FDA Doesn’t Appear Overly Alarmed by Recent Cases of Brain Disease Associated With Tysabri; Working with Biogen Idec and Elan to Update Labeling
Biogen Idec and Elan got clobbered by investors a few weeks ago when they reported that two new patients developed PML, the often-fatal brain infection, after taking Tysabri. But in an announcement about the cases on its website, the FDA doesn’t seem overly alarmed about the risk associated with drug for multiple sclerosis and Crohn’s disease from the Cambridge, MA-based biotech company (NASDAQ: BIIB) and its Irish partner (NYSE: ELN).
The FDA noted on its Web site this week what we’ve reported previously: that two patients in Europe who took Tysabri as a single agent for more than a year have been confirmed to have PML. The agency points out that 39,000 patients around the world are taking Tysabri, and 12,000 have been on it for more than a year.
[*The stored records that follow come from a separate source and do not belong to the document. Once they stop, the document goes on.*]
Purine metabolism in Candidatus Kinetoplastibacterium oncopeltii TCC290E
Subsystem of Path2Models BMID000000142710, a genome-scale metabolic model of Candidatus Kinetoplastibacterium oncopeltii TCC290E. It holds 57 reactions and 38 genes.
The model assigns no subsystems; reactions are grouped by the KEGG pathway of their KEGG reaction. Arrows are two-way because the pipeline did not curate directions.

1. ATP:D-ribose-5-phosphate diphosphotransferase (MNXR55861_i), EC 2.7.6.1
   H(+) + AMP + 5-phosphoribosyl diphosphate <=> ATP + D-ribose 5-phosphate  (intracellular)
   Genes: CONE_0312

2. AMP phosphoribohydrolase (MNXR55044_i), EC 3.2.2.4
   adenine + D-ribose 5-phosphate <=> AMP + H2O  (intracellular)
   Genes: CONE_0503

3. 5-phosphoribosylamine:diphosphate phospho-alpha-D-ribosyltransferase (glutamate-amidating) (MNXR55597_i), EC 2.4.2.14
   H2O + L-glutamine zwitterion + 5-phosphoribosyl diphosphate <=> diphosphate(3-) + 5-phosphonato-D-ribosylaminium(1-) + L-glutamate  (intracellular)
   Genes: CONE_0544

4. Xanthosine-5'-phosphate:L-glutamine amido-ligase (AMP-forming) (MNXR32727_i), EC 6.3.4.1, 6.3.5.2
   H2O + 5'-xanthylate(2-) + ATP + L-glutamine zwitterion <=> 2 H(+) + diphosphate(3-) + GMP(3-) + AMP + L-glutamate  (intracellular)
   Genes: CONE_0577

5. 5'-Phosphoribosylformylglycinamide:L-glutamine amido-ligase (ADP-forming) (MNXR55855_i), EC 6.3.5.3
   H2O + ATP + L-glutamine zwitterion + N(2)-formyl-N(1)-(5-phospho-D-ribosyl)glycinamide(2-) <=> H(+) + 2-(Formamido)-N1-(5-prime-phosphoribosyl)acetamidine + ADP + L-glutamate + phosphate  (intracellular)
   Genes: CONE_0540

6. 2-(Formamido)-N1-(5-phosphoribosyl)acetamidine cyclo-ligase (ADP-forming) (MNXR55853_i), EC 6.3.3.1
   H(+) + ATP + 2-(Formamido)-N1-(5-prime-phosphoribosyl)acetamidine <=> H(+) + 5-amino-1-(5-phosphonato-D-ribosyl)imidazol-3-ium + ADP + phosphate  (intracellular)
   Genes: CONE_0823

7. 5-amino-1-(5-phospho-D-ribosyl)imidazole:carbon-dioxide ligase (ADP-forming) (MNXR590_i), EC 6.3.4.18
   2 H(+) + 5-carboxylatoamino-1-(5-O-phosphonato-D-ribosyl)imidazole(3-) + ADP + phosphate <=> ATP + 5-amino-1-(5-phosphonato-D-ribosyl)imidazol-3-ium + bicarbonate  (intracellular)
   Genes: CONE_0351

8. Xanthosine-5'-phosphate:ammonia ligase (AMP-forming) (MNXR2788_i), EC 6.3.4.1, 6.3.5.2
   2 H(+) + diphosphate(3-) + GMP(3-) + AMP <=> NH4(+) + 5'-xanthylate(2-) + ATP  (intracellular)
   Genes: CONE_0577

9. IMP:NAD+ oxidoreductase (MNXR3100_i), EC 1.1.1.205
   H(+) + NADH(2-) + 5'-xanthylate(2-) <=> IMP(2-) + H2O + NAD(+)  (intracellular)
   Genes: CONE_0578

10. IMP:L-aspartate ligase (GDP-forming) (MNXR54990_i), EC 6.3.4.4
   H(+) + IMP(2-) + L-aspartate(1-) + GTP <=> 2 H(+) + GDP(2-) + N(6)-(1,2-dicarboxylatoethyl)-AMP(4-) + phosphate  (intracellular)
   Genes: CONE_0615

11. N6-(1,2-dicarboxyethyl)AMP AMP-lyase (fumarate-forming) (MNXR514_i), EC 4.3.2.2
   AMP + fumarate(2-) <=> N(6)-(1,2-dicarboxylatoethyl)-AMP(4-)  (intracellular)
   Genes: CONE_0590

12. 2'-Deoxyguanosine 5'-diphosphate:oxidized-thioredoxin 2'-oxidoreductase (MNXR55888_i), EC 1.17.4.1
   thioredoxin + GDP(2-) <=> thioredoxin disulfide + H2O + dGDP  (intracellular)
   Genes: CONE_0040 or CONE_0041

13. ATP:dGMP phosphotransferase (MNXR55214_i), EC 2.7.4.12, 2.7.4.8
   dGDP + ADP <=> ATP + dGMP(2-)  (intracellular)
   Genes: CONE_0502

14. 2'-Deoxyguanosine 5'-monophosphate phosphohydrolase (MNXR3881_i), EC 3.1.3.2, 3.1.3.31, 3.1.3.5, 3.1.3.6, 3.6.1.11
   H2O + dGMP(2-) <=> 2'-deoxyguanosine + phosphate  (intracellular)
   Genes: CONE_0488

15. ATP:deoxyguanosine 5'-phosphotransferase (MNXR1527_i), EC 2.7.1.113, 2.7.1.74
   H(+) + dGMP(2-) + ADP <=> ATP + 2'-deoxyguanosine  (intracellular)
   Genes: CONE_0488

16. 2'-Deoxyguanosine 5'-triphosphate diphosphohydrolase (MNXR3894_i), EC 3.5.4.25, 3.6.1.-, 3.6.1.19, 3.6.1.23, 3.6.1.55, 3.6.1.56
   H2O + dGTP(3-) <=> H(+) + diphosphate(3-) + dGMP(2-)  (intracellular)
   Genes: CONE_0585

17. ATP:polynucleotide adenylyltransferase (MNXR59150_i), EC 2.7.7.19, 2.7.7.48, 2.7.7.6
   ATP + A 3'-phosphopolynucleotide <=> diphosphate(3-) + A 3'-phosphopolynucleotide  (intracellular)
   Genes: CONE_0149 or CONE_0184 or CONE_0185 or CONE_0501

18. polyribonucleotide:phosphate adenylyltransferase (MNXR59152_i), EC 2.7.7.8
   A 3'-phosphopolynucleotide + phosphate <=> A 3'-phosphopolynucleotide + ADP  (intracellular)
   Genes: CONE_0768

19. polyribonucleotide:phosphate guanylyltransferase (MNXR59154_i), EC 2.7.7.8
   A 3'-phosphopolynucleotide + phosphate <=> GDP(2-) + A 3'-phosphopolynucleotide  (intracellular)
   Genes: CONE_0768

20. GTP:RNA guanylyltransferase (DNA-directed) (MNXR59156_i), EC 2.7.7.48, 2.7.7.6
   A 3'-phosphopolynucleotide + GTP <=> diphosphate(3-) + A 3'-phosphopolynucleotide  (intracellular)
   Genes: CONE_0149 or CONE_0184 or CONE_0185 or CONE_0501

21. Deoxyadenosine 5'-triphosphate:DNA deoxynucleotidyltransferase (DNA-directed) (MNXR14582_i), EC 2.7.7.7
   diphosphate(3-) + DNA <=> dATP + DNA  (intracellular)
   Genes: CONE_0015 or CONE_0203 or CONE_0358 or CONE_0388 or CONE_0413 or CONE_0573 or CONE_0642 or CONE_0695

22. ATP:dADP phosphotransferase (MNXR55765_i), EC 2.7.4.6
   ATP + dADP <=> dATP + ADP  (intracellular)
   Genes: CONE_0630

23. dATP:pyruvate 2-O-phosphotransferase (MNXR59224_i), EC 2.7.1.40
   pyruvate + dATP <=> H(+) + dADP + phosphoenolpyruvate  (intracellular)
   Genes: CONE_0630

24. 2'-Deoxyadenosine 5'-diphosphate:oxidized-thioredoxin 2'-oxidoreductase (MNXR55886_i), EC 1.17.4.1
   thioredoxin + ADP <=> thioredoxin disulfide + H2O + dADP  (intracellular)
   Genes: CONE_0040 or CONE_0041

25. ATP:dAMP phosphotransferase (MNXR55198_i), EC 2.7.4.11, 2.7.4.3
   dADP + ADP <=> ATP + dAMP  (intracellular)
   Genes: CONE_0508

26. 2'-Deoxyadenosine 5'-monophosphate phosphohydrolase (MNXR3879_i), EC 3.1.3.5
   H2O + dAMP <=> 2'-deoxyadenosine + phosphate  (intracellular)
   Genes: CONE_0488

27. ATP:deoxyadenosine 5'-phosphotransferase (MNXR1405_i), EC 2.7.1.74, 2.7.1.76
   H(+) + dAMP + ADP <=> ATP + 2'-deoxyadenosine  (intracellular)
   Genes: CONE_0488

28. ATP:pyruvate 2-O-phosphotransferase (MNXR4545_i), EC 2.7.1.40
   pyruvate + ATP <=> H(+) + ADP + phosphoenolpyruvate  (intracellular)
   Genes: CONE_0630 or CONE_0565

29. GTP:pyruvate 2-O-phosphotransferase (MNXR59149_i), EC 2.7.1.40
   H(+) + pyruvate + GTP <=> H(+) + GDP(2-) + phosphoenolpyruvate  (intracellular)
   Genes: CONE_0630

30. ATP:GMP phosphotransferase (MNXR55568_i), EC 2.7.4.8
   H(+) + GMP(3-) + ATP <=> GDP(2-) + ADP  (intracellular)
   Genes: CONE_0502

31. ATP:GDP phosphotransferase (MNXR55757_i), EC 2.7.4.6, 2.7.4.8
   H(+) + GTP + ADP <=> ATP + GDP(2-)  (intracellular)
   Genes: CONE_0630

32. dGTP:pyruvate 2-O-phosphotransferase (MNXR59293_i), EC 2.7.1.40
   pyruvate + dGTP(3-) <=> H(+) + dGDP + phosphoenolpyruvate  (intracellular)
   Genes: CONE_0630

33. ATP:dGDP phosphotransferase (MNXR55762_i), EC 2.7.4.6
   H(+) + ATP + dGDP <=> dGTP(3-) + ADP  (intracellular)
   Genes: CONE_0630

34. Deoxyguanosine 5'-triphosphate:DNA deoxynucleotidyltransferase (DNA-directed) (MNXR14583_i), EC 2.7.7.7
   diphosphate(3-) + DNA <=> dGTP(3-) + DNA  (intracellular)
   Genes: CONE_0015 or CONE_0203 or CONE_0358 or CONE_0388 or CONE_0413 or CONE_0573 or CONE_0642 or CONE_0695

35. Inosine 5'-triphosphate pyrophosphohydrolase (MNXR3904_i), EC 3.6.1.-, 3.6.1.19, 3.6.1.8
   H2O + ITP(3-) <=> H(+) + diphosphate(3-) + IMP(2-)  (intracellular)
   Genes: CONE_0585

36. Inosine 5'-monophosphate phosphohydrolase (MNXR3873_i), EC 3.1.3.1, 3.1.3.31, 3.1.3.5
   inosine + phosphate <=> IMP(2-) + H2O  (intracellular)
   Genes: CONE_0488

37. IMP 1,2-hydrolase (decyclizing) (MNXR3099_i), EC 2.1.2.3, 3.5.4.10
   IMP(2-) + H2O <=> 5-formamido-1-(5-phospho-D-ribosyl)imidazole-4-carboxamide(2-)  (intracellular)
   Genes: CONE_0801

38. 10-Formyltetrahydrofolate:5'-phosphoribosyl-5-amino-4-imidazolecarboxamide formyltransferase (MNXR588_i), EC 2.1.2.3
   10-formyltetrahydrofolate(2-) + 5-amino-1-(5-phospho-D-ribosyl)imidazole-4-carboxamide(2-) <=> 5-formamido-1-(5-phospho-D-ribosyl)imidazole-4-carboxamide(2-) + (6S)-5,6,7,8-tetrahydrofolate  (intracellular)
   Genes: CONE_0801 or CONE_0451

39. 5-formaminoimidazole-4-carboxamide-1-beta-D-ribofuranosyl 5'-monophosphate synthetase (MNXR589_i), EC 6.3.4.-
   ATP + 5-amino-1-(5-phospho-D-ribosyl)imidazole-4-carboxamide(2-) + formate <=> 5-formamido-1-(5-phospho-D-ribosyl)imidazole-4-carboxamide(2-) + ADP + phosphate  (intracellular)
   Genes: CONE_0801

40. 10-Formyltetrahydrofolate:5'-phosphoribosylglycinamide formyltransferase (MNXR2551_i), EC 2.1.2.2
   H(+) + N(2)-formyl-N(1)-(5-phospho-D-ribosyl)glycinamide(2-) + (6S)-5,6,7,8-tetrahydrofolate <=> 10-formyltetrahydrofolate(2-) + N(1)-(5-phospho-D-ribosyl)glycinamide(1-)  (intracellular)
   Genes: CONE_0451 or CONE_0801

41. 5-Phospho-D-ribosylamine:glycine ligase (ADP-forming) (MNXR4421_i), EC 6.3.4.13
   H(+) + N(1)-(5-phospho-D-ribosyl)glycinamide(1-) + ADP + phosphate <=> glycine + ATP + 5-phosphonato-D-ribosylaminium(1-)  (intracellular)
   Genes: CONE_0420

42. GTP diphosphohydrolase (diphosphate-forming) (MNXR3897_i), EC 3.5.4.25, 3.6.1.19, 3.6.1.55, 3.6.1.8, 3.6.1.9
   H2O + GTP <=> H(+) + diphosphate(3-) + GMP(3-)  (intracellular)
   Genes: CONE_0585

43. Guanosine 5'-monophosphate phosphohydrolase (MNXR3882_i), EC 3.1.3.1, 3.1.3.2, 3.1.3.25, 3.1.3.31, 3.1.3.5, 3.1.3.6, 3.6.1.11
   guanosine + phosphate <=> GMP(3-) + H2O  (intracellular)
   Genes: CONE_0488

44. XTP pyrophosphohydrolase (MNXR3896_i), EC 3.6.1.-, 3.6.1.19
   H(+) + diphosphate(3-) + 5'-xanthylate(2-) <=> XTP(3-) + H2O  (intracellular)
   Genes: CONE_0585

45. 2'-Deoxyinosine-5'-triphosphate pyrophosphohydrolase (MNXR55792_i), EC 3.6.1.-, 3.6.1.19
   dITP + H2O <=> H(+) + diphosphate(3-) + dIMP  (intracellular)
   Genes: CONE_0585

No new cases have been seen in the U.S., where about 7,500 patients have been taking the drug for more than a year, under a close patient monitoring program.
“While the two patients who developed PML were on monotherapy (taking the drug by itself, without other medicines), the FDA still believes that Tysabri monotherapy may confer a lower risk of PML than when Tysabri is used together with other immunomodulatory medicines,” the FDA said.
Since MS is an autoimmune disease in which the immune system attacks the coating around nerves, several drugs like Biogen’s Avonex work by blunting the immune system, which can make patients vulnerable to infections. Two previous cases of PML identified in February 2005 were among patients who took a combination of Tysabri and Avonex. That was scary enough at the time to get the companies to pull the drug off the market. The drug, now Biogen’s fastest-growing product, was reinstated by the FDA in July 2006 as patients clamored for it, saying the benefit of reducing MS flares was worth the risk.
The FDA noted that it is working with the companies to update Tysabri’s prescribing information, and pass the word on to doctors and patients. The agency has previously estimated the risk of getting PML at about 1 in 1,000 patients, and the drug hasn’t gotten close to exceeding that rate. If it does, then the FDA’s language will probably get a lot more stern.